Часть 16 из 54 В начало
Для доступа к библиотеке пройдите авторизацию
— А я вот как рассудила немудрящей своей головой: схожу-ка я в этот самый банк да и попрошу их дать мне отсрочку. На коленях перед ними унижаться не стану, а скажу как есть, в каком я положении. Ведь они тоже люди, Данё.
— Да вроде бы должны ими быть, — соглашается он, — но, право, не знаю, уломаешь ли их. А твои-то что тебе говорят?
— Вот как раз к ним собираюсь. Денег у них тоже нету, я знаю. Да все же на душе полегчает, когда посоветуюсь с ними.
Мама тут же собралась и ушла к дедушке с бабушкой.
Данё Павков меж тем остался у нас, чтобы нас позабавить. Обещал рассказать нам сказку. Подсев к теплой печи, грел озябшие руки. Потом велел Людке принести от дверей капец, посадил ее к себе на колени и надел ей его на ногу.
— Хорош, — говорит Людка.
— А как же иначе! — Дядя поглаживает обувку по голенищу, чтобы доставить девочке радость.
— А теперь — сказку.
Мы пристаем к нему, не можем дождаться, когда он начнет рассказывать.
У Данё в глазах притаилась усталость: всю ночь, не смыкая глаз, он работал. Люди обносились до нитки, только и знай, ставь латку на латке. Известное дело: латаное тут же и рвется. Целый воз мог бы он этой дранины набрать — столько всего накопилось. Одна обувка хуже другой. Ведь это уже и не капцы, а так, решето какое-то. Не обувь, а ворох заплат. А главное, скоро и шить будет нечем. Ни иголок, ни ниток. Ладно еще, лен уродился. У кого есть, сучит дратву из самодельных нитей. А у кого нету — беда.
Вот о чем думает Данё, привалившись спиной к теплой печи. Дома-то особенно топить ему нечем. Хорошо еще, что может погреться у нас. Собственного леса у него нет, только так украдкой натаскает себе осенью чужого хвороста. А теперь в войну и обувь шьет состоятельным людям в обмен на дровишки, уж такой уговор между ними. Столько-то полешек за целые капцы, столько-то чурок за починку. А чтоб не умереть с голоду, в последнее время шьет, в основном, за муку, за картошку, молоко, а решится попросить сала, так уж и сам считает это особой дерзостью. Он хорошо знает, у кого что попросить и чем кому прореху зашить.

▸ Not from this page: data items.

POP1 interacts with ACTC1 (BioGRID) [PMID 30890647]; ADARB1 (BioGRID) [PMID 33961781]; AGR2 (BioGRID) [PMID 30575818]; ANKRD17 (IntAct/BioGRID) [PMID 30021884]; ANLN (BioGRID) [PMID 31586073]; ATXN2L (BioGRID) [PMID 24981860]; B2M (IntAct) [PMID 28169297]; BRD4 (BioGRID) [PMID 31239290]; C18orf21 (IntAct/BioGRID) [PMID 28514442, 33961781]; C1orf35 (BioGRID) [PMID 24981860]; CAND1 (IntAct/BioGRID) [PMID 21145461]; CAPZB (BioGRID) [PMID 35271311]; CBL (BioGRID) [PMID 19380743]; CBX4 (BioGRID) [PMID 24981860]; CCNF (BioGRID) [PMID 36114006]; CCNT1 (IntAct/BioGRID) [PMID 24981860]; CGAS (BioGRID) [PMID 30471916]; CHMP4C (BioGRID) [PMID 31586073]; CIT (BioGRID) [PMID 31586073]; CNBP (IntAct/BioGRID) [PMID 28514442]; COPS5 (IntAct/BioGRID) [PMID 21145461]; CPSF7 (BioGRID) [PMID 24981860]; CSNK1D (BioGRID) [PMID 24981860]; CSNK2A1 (BioGRID) [PMID 24778252]; CSNK2A2 (BioGRID) [PMID 24778252].
POP1 interacts with CTTN (BioGRID) [PMID 24981860]; CUL1 (IntAct/BioGRID) [PMID 21145461]; CUL3 (IntAct/BioGRID) [PMID 21145461]; DCAF13 (BioGRID) [PMID 24981860]; DCTN1 (BioGRID) [PMID 26344197]; DDB2 (BioGRID) [PMID 22863883]; DDRGK1 (BioGRID) [PMID 32807901]; DDX1 (BioGRID) [PMID 22939629]; DDX21 (BioGRID) [PMID 33961781, 35271311]; DDX42 (BioGRID) [PMID 24981860]; DDX56 (BioGRID) [PMID 24981860]; DGCR8 (IntAct/BioGRID) [PMID 28514442]; DICER1 (BioGRID) [PMID 24778252]; DNAJA2 (BioGRID) [PMID 35831314]; DNAJC8 (BioGRID) [PMID 33957083]; DOT1L (BioGRID) [PMID 35850772]; DRG1 (BioGRID) [PMID 35271311]; E2F4 (BioGRID) [PMID 35253629]; EBNA1BP2 (BioGRID) [PMID 24778252]; EGR1 (IntAct/BioGRID) [PMID 26496610]; EIF2S1 (BioGRID) [PMID 22939629]; EIF6 (BioGRID) [PMID 24778252]; ELOC (BioGRID) [PMID 24778252]; EP300 (BioGRID) [PMID 33742100]; EPB41L2 (BioGRID) [PMID 24981860].
POP1 interacts with ESR1 (IntAct/BioGRID) [PMID 21182205, 31527615]; ESR2 (BioGRID) [PMID 29509190]; FAM76B (BioGRID) [PMID 24981860]; FBL (BioGRID) [PMID 22939629]; FBXO32 (BioGRID) [PMID 33462405]; FGF13 (BioGRID) [PMID 33961781]; FGFBP1 (BioGRID) [PMID 33961781]; FIP1L1 (BioGRID) [PMID 24981860]; FMR1 (IntAct) [PMID 32525608]; FOXA1 (BioGRID) [PMID 27926873]; FOXL2 (IntAct/BioGRID) [PMID 25609649]; FOXQ1 (IntAct/BioGRID) [PMID 25609649]; FZR1 (BioGRID) [PMID 33306668]; G3BP1 (BioGRID) [PMID 26344197]; G3BP2 (BioGRID) [PMID 35271311]; GLI4 (BioGRID) [PMID 33961781]; GPATCH4 (IntAct/BioGRID) [PMID 28514442]; GTF3C3 (BioGRID) [PMID 35831314]; GTPBP4 (BioGRID) [PMID 24778252, 24981860]; H1-0 (BioGRID) [PMID 24778252]; H1-1 (BioGRID) [PMID 26186194, 33961781]; H1-2 (BioGRID) [PMID 33961781]; H1-3 (BioGRID) [PMID 33961781]; H1-4 (BioGRID) [PMID 33961781]; H2AC11 (BioGRID) [PMID 33961781].
POP1 interacts with H2AC13 (BioGRID) [PMID 33961781]; H2AC15 (BioGRID) [PMID 33961781]; H2AC16 (BioGRID) [PMID 33961781]; H2AC17 (BioGRID) [PMID 33961781]; H2AC4 (BioGRID) [PMID 27248496]; H2AC8 (BioGRID) [PMID 27248496]; H2BC3 (BioGRID) [PMID 27248496]; H3C1 (IntAct/BioGRID) [PMID 29568061]; H3C10 (IntAct/BioGRID) [PMID 29568061]; H3C11 (IntAct/BioGRID) [PMID 29568061]; H3C12 (IntAct/BioGRID) [PMID 29568061]; H3C2 (IntAct/BioGRID) [PMID 29568061]; H3C3 (IntAct/BioGRID) [PMID 29568061]; H3C4 (IntAct/BioGRID) [PMID 29568061]; H3C6 (IntAct/BioGRID) [PMID 29568061]; H3C7 (IntAct/BioGRID) [PMID 29568061]; H3C8 (IntAct/BioGRID) [PMID 29568061]; H4C1 (BioGRID) [PMID 27248496, 30804502]; H4C11 (BioGRID) [PMID 27248496, 30804502]; H4C12 (BioGRID) [PMID 27248496, 30804502]; H4C13 (BioGRID) [PMID 27248496, 30804502]; H4C14 (BioGRID) [PMID 27248496, 30804502]; H4C15 (BioGRID) [PMID 27248496, 30804502]; H4C16 (BioGRID) [PMID 27248496, 30804502]; H4C2 (BioGRID) [PMID 27248496, 30804502].
POP1 interacts with H4C3 (BioGRID) [PMID 27248496, 30804502]; H4C4 (BioGRID) [PMID 27248496, 30804502]; H4C5 (BioGRID) [PMID 27248496, 30804502]; H4C6 (BioGRID) [PMID 27248496, 30804502]; H4C8 (BioGRID) [PMID 27248496, 30804502]; H4C9 (BioGRID) [PMID 27248496, 30804502]; HECW2 (BioGRID) [PMID 24163370]; HEXIM1 (IntAct/BioGRID) [PMID 24981860, 29845934]; HNRNPU (IntAct/BioGRID) [PMID 26496610]; HOXA5 (BioGRID) [PMID 24981860]; HTATSF1 (BioGRID) [PMID 22939629]; IFI16 (IntAct/BioGRID) [PMID 25665578, 25693804, 31665637]; ILF3 (BioGRID) [PMID 35271311]; INPPL1 (BioGRID) [PMID 22863883]; JUN (IntAct) [PMID 25609649]; KDF1 (BioGRID) [PMID 32239614]; KIF20A (BioGRID) [PMID 31586073]; KIF2C (IntAct/BioGRID) [PMID 26496610]; KRR1 (BioGRID) [PMID 33961781]; LARP7 (BioGRID) [PMID 26725010, 29845934, 33961781]; LIN28A (IntAct/BioGRID) [PMID 24778252, 33961781, 34816099]; LRPAP1 (BioGRID) [PMID 24981860]; LRRK2 (IntAct/BioGRID) [PMID 31046837]; MAFB (BioGRID) [PMID 31822558]; MAGEB2 (BioGRID) [PMID 33961781].
POP1 interacts with MAST1 (IntAct/BioGRID) [PMID 32707033]; MECP2 (BioGRID) [PMID 24981860]; MEN1 (BioGRID) [PMID 35850772]; MEPCE (BioGRID) [PMID 24981860, 29845934]; METTL17 (BioGRID) [PMID 24778252, 24981860]; MFAP1 (BioGRID) [PMID 24981860]; MKI67 (IntAct/BioGRID) [PMID 26949251]; MLF2 (BioGRID) [PMID 22863883]; MNDA (IntAct/BioGRID) [PMID 25665578]; MOB3C (BioGRID) [PMID 37536630]; MOV10 (BioGRID) [PMID 24778252]; MYBBP1A (BioGRID) [PMID 33961781]; MYC (BioGRID) [PMID 29467282, 35013218, 36424410]; MYCN (BioGRID) [PMID 35013218]; NBR1 (BioGRID) [PMID 33545068]; NEDD8 (BioGRID) [PMID 22863883]; NEIL1 (BioGRID) [PMID 33961781]; NEPRO (BioGRID) [PMID 26472760, 33961781]; NFX1 (BioGRID) [PMID 31059266]; NIFK (IntAct/BioGRID) [PMID 26186194, 28514442, 33961781]; NIPSNAP1 (IntAct/BioGRID) [PMID 26496610]; NONO (BioGRID) [PMID 22939629]; NOP56 (IntAct/BioGRID) [PMID 22939629, 26496610]; NPM1 (IntAct/BioGRID) [PMID 26186194, 28514442, 33961781, 35271311]; NPM3 (BioGRID) [PMID 33961781, 35271311].
POP1 interacts with NR2C2 (BioGRID) [PMID 30463901]; NSRP1 (BioGRID) [PMID 24981860]; NTRK1 (BioGRID) [PMID 25921289]; NUDCD2 (BioGRID) [PMID 32665550]; NUFIP2 (BioGRID) [PMID 24981860]; NUSAP1 (BioGRID) [PMID 24981860]; OASL (IntAct/BioGRID) [PMID 30833792, 33961781]; OBSL1 (BioGRID) [PMID 31343991]; PARP1 (BioGRID) [PMID 35013556]; PES1 (BioGRID) [PMID 25825154]; PIH1D1 (BioGRID) [PMID 28515276]; PINX1 (IntAct) [PMID 17353931]; PLEKHA4 (BioGRID) [PMID 31091453]; PNMA8A (BioGRID) [PMID 33961781]; POP4 (BIND/IntAct/BioGRID/HPRD) [PMID 15096576, 24778252, 26186194, 28514442, 30454648, 33961781 and 1 more]; POP5 (IntAct/BioGRID/HPRD) [PMID 15096576, 30454648, 33961781]; POP7 (IntAct/BioGRID) [PMID 24778252, 30454648, 33961781]; PPIL4 (BioGRID) [PMID 24981860]; PPM1G (BioGRID) [PMID 24778252]; PPP1R10 (BioGRID) [PMID 24981860]; PRC1 (BioGRID) [PMID 31586073]; PRKD1 (IntAct/BioGRID) [PMID 31980649]; PRKN (BioGRID) [PMID 35509820]; PRKRA (BioGRID) [PMID 33961781]; PRMT1 (BioGRID) [PMID 34728620].
POP1 interacts with PRPF40A (BioGRID) [PMID 24981860]; PRR11 (IntAct/BioGRID) [PMID 26186194, 28514442]; PSPC1 (BioGRID) [PMID 24981860, 35271311]; PTEN (BioGRID) [PMID 31685992]; PYCARD (HPRD) [PMID 17178784]; RACK1 (BioGRID) [PMID 35271311]; RAD18 (BioGRID) [PMID 31076518]; RAF1 (BioGRID) [PMID 36244648]; RARA (BioGRID) [PMID 26186194, 28514442, 33961781, 35271311]; RBM25 (BioGRID) [PMID 24981860]; RBM34 (BioGRID) [PMID 24778252]; RBM4 (IntAct/BioGRID) [PMID 28514442, 33961781]; RBM42 (BioGRID) [PMID 35271311]; RBM4B (IntAct/BioGRID) [PMID 26186194, 28514442, 33961781]; RBM8A (BioGRID) [PMID 35271311]; RBPJ (IntAct/BioGRID) [PMID 25609649]; RC3H1 (BioGRID) [PMID 30209976]; RC3H2 (BioGRID) [PMID 30209976]; RCL1 (BioGRID) [PMID 24981860]; RECQL4 (BioGRID) [PMID 29229926]; REXO4 (BioGRID) [PMID 33961781]; RIOK1 (BioGRID) [PMID 21081503]; RNF113A (BioGRID) [PMID 35819319]; RNF123 (BioGRID) [PMID 29676528]; RNF151 (BioGRID) [PMID 33961781].
POP1 interacts with RPL10 (IntAct/BioGRID) [PMID 26496610, 33961781]; RPL13 (BioGRID) [PMID 33961781]; RPL13A (BioGRID) [PMID 33961781]; RPL17 (BioGRID) [PMID 33961781]; RPL19 (BioGRID) [PMID 33961781]; RPL23A (BioGRID) [PMID 24981860]; RPL26 (BioGRID) [PMID 33961781]; RPL3 (BioGRID) [PMID 33961781]; RPL30 (BioGRID) [PMID 33961781]; RPL31 (BioGRID) [PMID 33961781, 34079125]; RPL36 (BioGRID) [PMID 33961781]; RPL36AL (BioGRID) [PMID 33961781]; RPL4 (BioGRID) [PMID 33961781]; RPL5 (BioGRID) [PMID 35271311]; RPL7 (IntAct/BioGRID) [PMID 28514442]; RPL7A (BioGRID) [PMID 33961781]; RPL7L1 (BioGRID) [PMID 24981860]; RPL8 (BioGRID) [PMID 24981860, 26186194]; RPLP0 (BioGRID) [PMID 33961781]; RPP14 (IntAct/BioGRID) [PMID 30454648, 33961781]; RPP21 (IntAct/BioGRID) [PMID 28514442, 30454648, 33961781]; RPP25 (BIND/IntAct/BioGRID/HPRD) [PMID 15096576, 26186194, 28514442, 30454648, 33961781, 35831314]; RPP25L (BioGRID) [PMID 33961781]; RPP30 (IntAct/BioGRID/HPRD) [PMID 11455963, 22863883, 24778252, 28514442, 30454648, 33961781 and 2 more]; RPP38 (BIND/IntAct/BioGRID/HPRD) [PMID 11455963, 15096576, 24778252, 30454648, 35831314].
POP1 interacts with RPP40 (BIND/IntAct/BioGRID/HPRD) [PMID 15096576, 30454648, 35831314]; RPS10 (BioGRID) [PMID 33961781]; RPS16 (BioGRID) [PMID 35271311]; RPS19 (BioGRID) [PMID 24981860, 33961781]; RPS6 (IntAct/BioGRID) [PMID 29568061]; RPSA (BioGRID) [PMID 33961781]; RRP1B (BioGRID) [PMID 24981860]; RRP8 (IntAct/BioGRID) [PMID 28514442]; SART1 (BioGRID) [PMID 24981860]; SART3 (IntAct/BioGRID) [PMID 28514442]; SCARNA22 (BioGRID) [PMID 22751105]; SERBP1 (BioGRID) [PMID 28695742]; SF3A3 (BioGRID) [PMID 26344197]; SIRT1 (BioGRID) [PMID 24778252]; SIRT6 (BioGRID) [PMID 34244565]; SIRT7 (BioGRID) [PMID 22586326]; SNIP1 (BioGRID) [PMID 24981860]; SNRNP40 (BioGRID) [PMID 35831314]; SNRNP70 (IntAct/BioGRID) [PMID 28514442, 29802200]; SORL1 (BioGRID) [PMID 24778252]; SOS1 (HPRD) [PMID 14565974]; SOX2 (IntAct/BioGRID) [PMID 23667531]; SP100 (IntAct/BioGRID) [PMID 24981860]; SRP19 (BioGRID) [PMID 35271311]; SRP68 (BioGRID) [PMID 35271311].
POP1 interacts with SRP72 (BioGRID) [PMID 35271311]; SRPK2 (IntAct/BioGRID) [PMID 32707033]; SRSF1 (BioGRID) [PMID 33961781]; SRSF3 (BioGRID) [PMID 33961781]; SRSF5 (BioGRID) [PMID 33961781]; SRSF6 (BioGRID) [PMID 33961781]; SSB (BioGRID) [PMID 35271311]; STRIP1 (BioGRID) [PMID 22939629]; SURF2 (BioGRID) [PMID 26186194]; SURF6 (BioGRID) [PMID 33961781]; SYK (IntAct/BioGRID) [PMID 32707033]; TAF2 (BioGRID) [PMID 24981860]; TARBP2 (BioGRID) [PMID 24778252]; TIPARP (BioGRID) [PMID 35439318]; TOP1 (BioGRID) [PMID 24981860]; TOX4 (BioGRID) [PMID 24981860]; TP53 (BioGRID) [PMID 32807901]; TRIM67 (BioGRID) [PMID 36215168]; TRIP4 (BioGRID) [PMID 27684187]; UFL1 (BioGRID) [PMID 32807901]; UPF1 (BioGRID) [PMID 24778252]; USP7 (BioGRID) [PMID 36243803]; VIRMA (BioGRID) [PMID 29507755]; VTN (IntAct/BioGRID) [PMID 28514442]; WDR46 (BioGRID) [PMID 28514442, 33961781].
POP1 interacts with WEE2-AS1 (BioGRID) [PMID 36123327]; XPC (IntAct) [PMID 34591642]; YBX1 (IntAct) [PMID 25497084]; YBX2 (BioGRID) [PMID 33961781]; YY1 (BioGRID) [PMID 24981860]; ZBTB2 (BioGRID) [PMID 33301849]; ZBTB38 (BioGRID) [PMID 26186194]; ZBTB47 (BioGRID) [PMID 33961781]; ZC3H10 (BioGRID) [PMID 33961781]; ZC3H3 (BioGRID) [PMID 26186194, 33961781]; ZNF346 (BioGRID) [PMID 33961781]; ZNF622 (BioGRID) [PMID 24778252]; ZNF653 (BioGRID) [PMID 33961781]; ZNF692 (IntAct/BioGRID) [PMID 28514442]; ZNF71 (IntAct/BioGRID) [PMID 28514442]; ZRANB1 (BioGRID) [PMID 35944360].
POP1 is in a complex with POP4 (IntAct/CORUM) [PMID 14681455, 15096576, 16723659, 30454648, 33571640, 34638646]; POP5 (IntAct/CORUM) [PMID 14681455, 15096576, 16723659, 30454648, 33571640, 34638646]; POP7 (IntAct/CORUM) [PMID 14681455, 15096576, 16723659, 30454648, 33571640, 34638646]; RPP14 (IntAct/CORUM) [PMID 14681455, 15096576, 16723659, 30454648, 34638646]; RPP21 (IntAct/CORUM) [PMID 14681455, 15096576, 16723659, 30454648, 34638646]; RPP25 (IntAct/CORUM) [PMID 14681455, 15096576, 16723659, 30454648, 33571640, 34638646]; RPP30 (IntAct/CORUM) [PMID 14681455, 15096576, 16723659, 30454648, 33571640, 34638646]; RPP38 (IntAct/CORUM) [PMID 14681455, 15096576, 16723659, 30454648, 33571640, 34638646]; RPP40 (IntAct/CORUM) [PMID 14681455, 15096576, 16723659, 30454648, 33571640, 34638646].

— Дядя Данё, — теребим мы его, чтобы занялся нами.
— Сейчас, мои умники-разумники, — останавливает он нас. — Нынче у меня мыслишки, словно зернышки в маковой головке пересыпаются. Соберу-ка я их ради вас в горсточку, а то уж давно мне в работе недостает — рассказывать вам.
Стали и мы у теплой печи, собрались слушать. Бетка разгребла кочергой угольки и подкинула несколько шишек, чтоб огонь не погас. Шишки горели, трещали, огонек весело улыбался сквозь железные створки.
— Ну же, дядя Данё, — не отстаем мы от него.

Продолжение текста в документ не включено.